As a forever DM, I rarely get to play as a PC, so solo play scratches that itch.
 
Last edited:

I'm curious about this. I've definitely done solo boardgaming for games built as cooperative and have had a lot of fun with it. We also have a lot of fun playing these same games as a group. Where and when do you think the formal (exclusive?) solo play in its own right began? It's curious to see games that began as group activities morphing into solo activities. I can understand and appreciate the attraction, just want to understand what's driving it.
Tbh, I'm not too familiar with the history of it all, but like Duke_ said, I know the drive for solo play has been around since the beginning. Personally, I liked TolkeinQuest books as a kid in the 1980s; those were basically CYOA storybooks with a hex map to explore and stripped-down MERP engine to resolve encounters. The first somewhat formalized systemless "oracle" -based engine (ie, ask a question normally asked of a GM, and make a random roll on a table to answer it) that I was aware of was the Mythic GM Emulator, which first edition came out in 2008(?) 2003. There were probably other similar systems before that, but that's the first one I encountered, and seems to be the most high-profile one; currently, Mythic in now in an expanded second edition.

As for "why solo?", I imagine it's just a response to wanting to game but not having people to play with, which is a conundrum that's bedeviled a fairly large fraction of gamers since the beginning.
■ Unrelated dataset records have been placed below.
EMBL GEMs Photobacterium marinum AK15: Murein Recycling
Organism: Photobacterium marinum AK15
31 reactions and 32 genes.
The model file names no subsystems; reactions are grouped by the subsystem or pathway that their identifiers have in BiGG, VMH, KEGG or MetaCyc.

reaction | equation | compartment | EC | gene rule | PMID
ALAGLUE: L-alanyl-gamma-glutamate epimerase | L-alanine-D-glutamate <=> L-alanine-L-glutamate | cytosol | 5.1.1.20 | WP_007470414.1 | -
LALGP: L-alanyl-gamma-L-glutamate peptidase | L-alanine-L-glutamate + H2O => L-Alanine + L-Glutamate | cytosol | 3.4.13.18 | WP_007466571.1 | -
MDDEP2pp: Murein D,D-endopeptidase (murein3px4p) (periplasm) | H2O + Two disacharide linked murein units, tripeptide crosslinked tetrapeptide (A2pm->D-ala) (middle of chain) => Two linked disacharide tetrapeptide and tripeptide murein units (uncrosslinked, middle of chain) | periplasm | - | WP_007464845.1 or WP_007466775.1 or WP_007470454.1 | -
MLTGY2pp: Murein lytic transglycosylase (murein4p3p) (periplasm) | Two linked disacharide tetrapeptide and tripeptide murein units (uncrosslinked, middle of chain) => N-Acetyl-D-glucosamine(anhydrous)N-Acetylmuramyl-tripeptide + N-Acetyl-D-glucosamine(anhydrous)N-Acetylmuramyl-tetrapeptide | periplasm | - | WP_007461795.1 or WP_007466299.1 or WP_007468321.1 or WP_051035767.1 or WP_083882351.1 or WP_083882365.1 or WP_083882397.1 | -
AGM3PApp: N-Acetyl-D-glucosamine(anhydrous)N-Acetylmuramyl-tripeptide amidase (periplasm) | N-Acetyl-D-glucosamine(anhydrous)N-Acetylmuramyl-tripeptide + H2O => L-alanine-D-glutamate-meso-2,6-diaminoheptanedioate + N-Acetyl-D-glucosamine(anhydrous)N-Acetylmuramic acid | periplasm | - | WP_083882396.1 | -
3PEPTabcpp: Tripeptide (LalaDgluMdap) transport via ABC system (periplasm) | ATP [cytosol] + H2O [cytosol] + L-alanine-D-glutamate-meso-2,6-diaminoheptanedioate [periplasm] => L-alanine-D-glutamate-meso-2,6-diaminoheptanedioate [cytosol] + ADP [cytosol] + H+ [cytosol] + Phosphate [cytosol] | several | - | WP_007467302.1 and WP_007467305.1 and WP_007467309.1 and WP_007467310.1 and WP_036800490.1 | -
UM3PL: UDP-N-acetylmuramate:L-alanyl-gamma-D-glutamyl-meso-diaminopimelate ligase | L-alanine-D-glutamate-meso-2,6-diaminoheptanedioate + ATP + UDP-N-acetylmuramate => ADP + H+ + Phosphate + UDP-N-acetylmuramoyl-L-alanyl-D-gamma-glutamyl-meso-2,6-diaminopimelate | cytosol | - | WP_036801637.1 | -
AGMt2pp: GlcNAc-anhMurNAc transport in via proton symport (periplasm) | N-Acetyl-D-glucosamine(anhydrous)N-Acetylmuramic acid [periplasm] + H+ [periplasm] => N-Acetyl-D-glucosamine(anhydrous)N-Acetylmuramic acid [cytosol] + H+ [cytosol] | several | - | WP_007466601.1 | -
AGMH: N-Acetyl-D-glucosamine(anhydrous)N-Acetylmuramyl beta -1,4-N-acetylglucosaminidase | N-Acetyl-D-glucosamine(anhydrous)N-Acetylmuramic acid + H2O => N-Acetyl-D-glucosamine + 1,6-anhydrous-N-Acetylmuramate | cytosol | - | WP_007465213.1 or WP_007465635.1 | -
ACGAMK: N-acetylglucosamine kinase | N-Acetyl-D-glucosamine + ATP => N-Acetyl-D-glucosamine 6-phosphate + ADP + H+ | cytosol | 2.7.1.59 | WP_007470347.1 | -
ANHMK: 1,6-anhydrous-N-Acetylmuramate kinase | 1,6-anhydrous-N-Acetylmuramate + ATP + H2O => N-acetylmuramate 6-phosphate + ADP + H+ | cytosol | - | WP_036798170.1 | -
AGM3Pt2pp: GlcNAc-anhMurNAc tripeptide transport in via proton symport (periplasm) | N-Acetyl-D-glucosamine(anhydrous)N-Acetylmuramyl-tripeptide [periplasm] + H+ [periplasm] => N-Acetyl-D-glucosamine(anhydrous)N-Acetylmuramyl-tripeptide [cytosol] + H+ [cytosol] | several | - | WP_007466601.1 | -
AGM3PA: N-Acetyl-D-glucosamine(anhydrous)N-Acetylmuramyl-tripeptide amidase | N-Acetyl-D-glucosamine(anhydrous)N-Acetylmuramyl-tripeptide + H2O => L-alanine-D-glutamate-meso-2,6-diaminoheptanedioate + N-Acetyl-D-glucosamine(anhydrous)N-Acetylmuramic acid | cytosol | - | WP_007464442.1 | -
AGM3PH: N-Acetyl-D-glucosamine(anhydrous)N-Acetylmuramyl-tripeptide beta -1,4-N-acetylglucosaminidase | N-Acetyl-D-glucosamine(anhydrous)N-Acetylmuramyl-tripeptide + H2O => N-Acetyl-D-glucosamine + 1,6-anhydrous-N-Acetylmuramyl-tripeptide | cytosol | - | WP_007465213.1 or WP_007465635.1 | -
AM3PA: Anhydrous-N-Acetylmuramyl-tripeptide amidase | 1,6-anhydrous-N-Acetylmuramyl-tripeptide + H2O => L-alanine-D-glutamate-meso-2,6-diaminoheptanedioate + 1,6-anhydrous-N-Acetylmuramate | cytosol | - | WP_007464442.1 | -
AGM4PApp: N-Acetyl-D-glucosamine(anhydrous)N-Acetylmuramyl-tetrapeptide amidase (periplasm) | N-Acetyl-D-glucosamine(anhydrous)N-Acetylmuramyl-tetrapeptide + H2O => L-alanine-D-glutamate-meso-2,6-diaminoheptanedioate-D-alanine + N-Acetyl-D-glucosamine(anhydrous)N-Acetylmuramic acid | periplasm | - | WP_083882396.1 | -
4PEPTabcpp: Tetrapeptide (LalaDgluMdapDala) transport via ABC system (periplasm) | ATP [cytosol] + H2O [cytosol] + L-alanine-D-glutamate-meso-2,6-diaminoheptanedioate-D-alanine [periplasm] => L-alanine-D-glutamate-meso-2,6-diaminoheptanedioate-D-alanine [cytosol] + ADP [cytosol] + H+ [cytosol] + Phosphate [cytosol] | several | - | WP_007467302.1 and WP_007467305.1 and WP_007467309.1 and WP_007467310.1 and WP_036800490.1 | -
UM4PL: UDP-N-acetylmuramate:L-alanyl-gamma-D-glutamyl-meso-diaminopimelate-D-alanine ligase | L-alanine-D-glutamate-meso-2,6-diaminoheptanedioate-D-alanine + ATP + UDP-N-acetylmuramate => ADP + H+ + Phosphate + UDP-N-acetylmuramoyl-L-alanyl-D-gamma-glutamyl-meso-2,6-diaminopimelate-D-alanine | cytosol | - | WP_036801637.1 | -
UM4PCP: UDP-N-acetylmuramoyl-L-alanyl-D-gamma-glutamyl-meso-2,6-diaminopimelate-D-alanine L,D-carboxypeptidase | H2O + UDP-N-acetylmuramoyl-L-alanyl-D-gamma-glutamyl-meso-2,6-diaminopimelate-D-alanine => D-Alanine + UDP-N-acetylmuramoyl-L-alanyl-D-gamma-glutamyl-meso-2,6-diaminopimelate | cytosol | - | - | -
AGM4Pt2pp: GlcNAc-anhMurNAc tetrapeptide transport in via proton symport (periplasm) | N-Acetyl-D-glucosamine(anhydrous)N-Acetylmuramyl-tetrapeptide [periplasm] + H+ [periplasm] => N-Acetyl-D-glucosamine(anhydrous)N-Acetylmuramyl-tetrapeptide [cytosol] + H+ [cytosol] | several | - | WP_007466601.1 | -
AGM4PA: N-Acetyl-D-glucosamine(anhydrous)N-Acetylmuramyl-tetrapeptide amidase | N-Acetyl-D-glucosamine(anhydrous)N-Acetylmuramyl-tetrapeptide + H2O => L-alanine-D-glutamate-meso-2,6-diaminoheptanedioate-D-alanine + N-Acetyl-D-glucosamine(anhydrous)N-Acetylmuramic acid | cytosol | - | WP_007464442.1 | -
AGM4PH: N-Acetyl-D-glucosamine(anhydrous)N-Acetylmuramyl-tetrapeptide beta -1,4-N-acetylglucosaminidase | N-Acetyl-D-glucosamine(anhydrous)N-Acetylmuramyl-tetrapeptide + H2O => N-Acetyl-D-glucosamine + 1,6-anhydrous-N-Acetylmuramyl-tetrapeptide | cytosol | - | WP_007465213.1 or WP_007465635.1 | -
AM4PA: Anhydrous-N-Acetylmuramyl-tetrapeptide amidase | 1,6-anhydrous-N-Acetylmuramyl-tetrapeptide + H2O => L-alanine-D-glutamate-meso-2,6-diaminoheptanedioate-D-alanine + 1,6-anhydrous-N-Acetylmuramate | cytosol | - | WP_007464442.1 | -
MDDEP3pp: Murein D,D-endopeptidase (murein5px4p) (periplasm) | H2O + Two disacharide linked murein units, pentapeptide crosslinked tetrapeptide (A2pm->D-ala) (middle of chain) => Two linked disacharide pentapeptide and tetrapeptide murein units (uncrosslinked, middle of chain) | periplasm | - | WP_007464845.1 or WP_007466775.1 or WP_007470454.1 | -
MDDEP4pp: Murein D,D-endopeptidase (murein4px4px4p) (periplasm) | H2O + Three disacharide linked murein units (tetrapeptide crosslinked tetrapeptide (A2pm->D-ala) & tetrapeptide corsslinked tetrapeptide (A2pm->D-ala)) (middle of chain) => Three disacharide linked murein units (tetrapeptide crosslinked tetrapeptide (A2pm->D-ala), one uncrosslinked tetrapaptide) (middle of chain) | periplasm | - | WP_007464845.1 or WP_007466775.1 or WP_007470454.1 | -
MLTGY4pp: Murein lytic transglycosylase (murein4px4p4p) (periplasm) | Three disacharide linked murein units (tetrapeptide crosslinked tetrapeptide (A2pm->D-ala), one uncrosslinked tetrapaptide) (middle of chain) => N-Acetyl-D-glucosamine(anhydrous)N-Acetylmuramyl-tetrapeptide + Two disacharide linked murein units, tetrapeptide corsslinked tetrapeptide (A2pm->D-ala) (middle of chain) | periplasm | - | WP_007461795.1 or WP_007466299.1 or WP_007468321.1 or WP_051035767.1 or WP_083882351.1 or WP_083882365.1 or WP_083882397.1 | -
MDDEP1pp: Murein D,D-endopeptidase (murein4px4p) (periplasm) | H2O + Two disacharide linked murein units, tetrapeptide corsslinked tetrapeptide (A2pm->D-ala) (middle of chain) => Two linked disacharide tetrapeptide murein units (uncrosslinked, middle of chain) | periplasm | - | WP_007464845.1 or WP_007466775.1 or WP_007470454.1 | -
MLTGY1pp: Murein lytic transglycosylase (murein4p4p) (periplasm) | Two linked disacharide tetrapeptide murein units (uncrosslinked, middle of chain) => 2 N-Acetyl-D-glucosamine(anhydrous)N-Acetylmuramyl-tetrapeptide | periplasm | - | WP_007461795.1 or WP_007466299.1 or WP_007468321.1 or WP_051035767.1 or WP_083882351.1 or WP_083882365.1 or WP_083882397.1 | -
MLDEP1pp: Murein L,D-endopeptidase (murein3px3p) (periplasm) | H2O + Two disacharide linked murein units, tripeptide crosslinked tripeptide (A2pm->A2pm) (middle of chain) => Two linked disacharide tripeptide murein units (uncrosslinked, middle of chain) | periplasm | - | WP_007461752.1 or WP_007464772.1 or WP_007466409.1 or WP_007469396.1 or WP_007469999.1 or WP_036800993.1 or WP_051035723.1 | -
MLTGY3pp: Murein lytic transglycosylase (murein3p3p) (periplasm) | Two linked disacharide tripeptide murein units (uncrosslinked, middle of chain) => 2 N-Acetyl-D-glucosamine(anhydrous)N-Acetylmuramyl-tripeptide | periplasm | - | WP_007461795.1 or WP_007466299.1 or WP_007468321.1 or WP_051035767.1 or WP_083882351.1 or WP_083882365.1 or WP_083882397.1 | -
MLDEP2pp: Murein L,D-endopeptidase (murein5px3p) (periplasm) | H2O + Two disacharide linked murein units, pentapeptide corsslinked tripeptide (A2pm->A2pm) (middle of chain) => Two linked disacharide pentapeptide and tripeptide murein units (uncrosslinked, middle of chain) | periplasm | - | WP_007461752.1 or WP_007464772.1 or WP_007466409.1 or WP_007469396.1 or WP_007469999.1 or WP_036800993.1 or WP_051035723.1 | -

Genes: WP_007467302.1, WP_007467305.1, WP_007467309.1, WP_007467310.1, WP_036800490.1, WP_007470347.1, WP_007464442.1, WP_083882396.1, WP_007465213.1, WP_007465635.1, WP_007466601.1, WP_007470414.1, WP_036798170.1, WP_007466571.1, WP_007464845.1, WP_007466775.1, WP_007470454.1, WP_007461752.1, WP_007464772.1, WP_007466409.1, WP_007469396.1, WP_007469999.1, WP_036800993.1, WP_051035723.1, WP_007461795.1, WP_007466299.1, WP_007468321.1, WP_051035767.1, WP_083882351.1, WP_083882365.1, WP_083882397.1, WP_036801637.1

That spiked during covid, of course; but I've also heard that, in a broad cultural sense, Americans, at least, have gradually been becoming more solitary over the last decade or two (less eating out, less dating, less exercising, less theater attendance, etc), so that might be driving it too, at least in the US.

In my personal case, I used to scratch my creative RPG itch with worldbuilding and designing adventures, even in times with no group. I'm kind of burned out on that side of things right now, so I'm exploring actual play via solo engines. I'm also trying to aim that effort at less familiar genres, just to stretch my wings a little.

(Edited to correct and extend info regarding Mythic GM Emulator.)
 
Last edited:


i have, as a dm, done what i guess you could describe as "solo play" to test things or set up scenarios where the party is walking into the middle or result of a fight between npcs. i don't think that's what's being described in the op, though.
 

Tunnels & Trolls was designed with the idea that it could be played solo from its first edition (1975) and started publishing solo adventures in 1976, that's the kind of thing you're talking about. So it's pretty much as old as the hobby.

I'd say interest really took off during the COVID pandemic though, along with a surge in VTTs of course.
Yep, I remember those T&T solo adventures, and I know RuneQuest (SoloQuest) and Cthulhu (Alone Against the Dark ftw!) did a bunch back in the day as well. It seems I am hearing a lot more recently about how great a game is for solo play -- Dragonbane is one example I have heard about in particular. Maybe I'm only hearing about it later, but it seems there's been a recent surge in interest.